** Opening Input data block **

Organism: Shewanella denitrificans (strain OS217 / ATCC BAA-1090 / DSM 15013)

Sub-pathway: pyridoxine 5'-phosphate from D-erythrose 4-phosphate
Step 1 of 5: D-erythrose-4-phosphate dehydrogenase, gene epd (Sden_1084), UniProt Q12QA4, EC 1.2.1.72
  D-erythrose 4-phosphate + NAD(+) + H2O = 4-phospho-D-erythronate + NADH + 2 H(+) [RHEA:12056]
  Location: Cytoplasm
  Function: Catalyzes the NAD-dependent conversion of D-erythrose 4-phosphate to 4-phosphoerythronate.
  Evidence for the pathway: by sequence model
Step 2 of 5: Erythronate-4-phosphate dehydrogenase, gene pdxB (Sden_1483), UniProt Q12P58, EC 1.1.1.290
  4-phospho-D-erythronate + NAD(+) = (R)-3-hydroxy-2-oxo-4-phosphooxybutanoate + NADH + H(+) [RHEA:18829]
  Location: Cytoplasm
  Evidence for the pathway: by sequence model
Step 3 of 5: Phosphoserine aminotransferase, gene serC (Sden_1947), UniProt Q12MU6, EC 2.6.1.52
  O-phospho-L-serine + 2-oxoglutarate = 3-phosphooxypyruvate + L-glutamate [RHEA:14329]
  4-(phosphooxy)-L-threonine + 2-oxoglutarate = (R)-3-hydroxy-2-oxo-4-phosphooxybutanoate + L-glutamate [RHEA:16573]
  Cofactors: pyridoxal 5'-phosphate
  Location: Cytoplasm
  Function: Catalyzes the reversible conversion of 3-phosphohydroxypyruvate to phosphoserine and of 3-hydroxy-2-oxo-4-phosphonooxybutanoate to phosphohydroxythreonine.
  Evidence for the pathway: by sequence model
Step 4 of 5: 4-hydroxythreonine-4-phosphate dehydrogenase, gene pdxA (Sden_2887), UniProt Q12K60, EC 1.1.1.262
  4-(phosphooxy)-L-threonine + NAD(+) = 3-amino-2-oxopropyl phosphate + CO2 + NADH [RHEA:32275]
  Cofactors: Zn(2+), Mg(2+), Co(2+)
  Location: Cytoplasm
  Function: Catalyzes the NAD(P)-dependent oxidation of 4-(phosphooxy)-L-threonine (HTP) into 2-amino-3-oxo-4-(phosphooxy)butyric acid which spontaneously decarboxylates to form 3-amino-2-oxopropyl phosphate (AHAP).
  Evidence for the pathway: by sequence model

Pathway: pyridoxine 5'-phosphate biosynthesis (cofactor biosynthesis) in Shewanella denitrificans (strain OS217 / ATCC BAA-1090 / DSM 15013).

** Closing Input data block **

### Aim of the task
Where does the string "glutamate" appear in the records? Copy every line that holds it.

### Answer to this exercise
  O-phospho-L-serine + 2-oxoglutarate = 3-phosphooxypyruvate + L-glutamate [RHEA:14329]
  4-(phosphooxy)-L-threonine + 2-oxoglutarate = (R)-3-hydroxy-2-oxo-4-phosphooxybutanoate + L-glutamate [RHEA:16573]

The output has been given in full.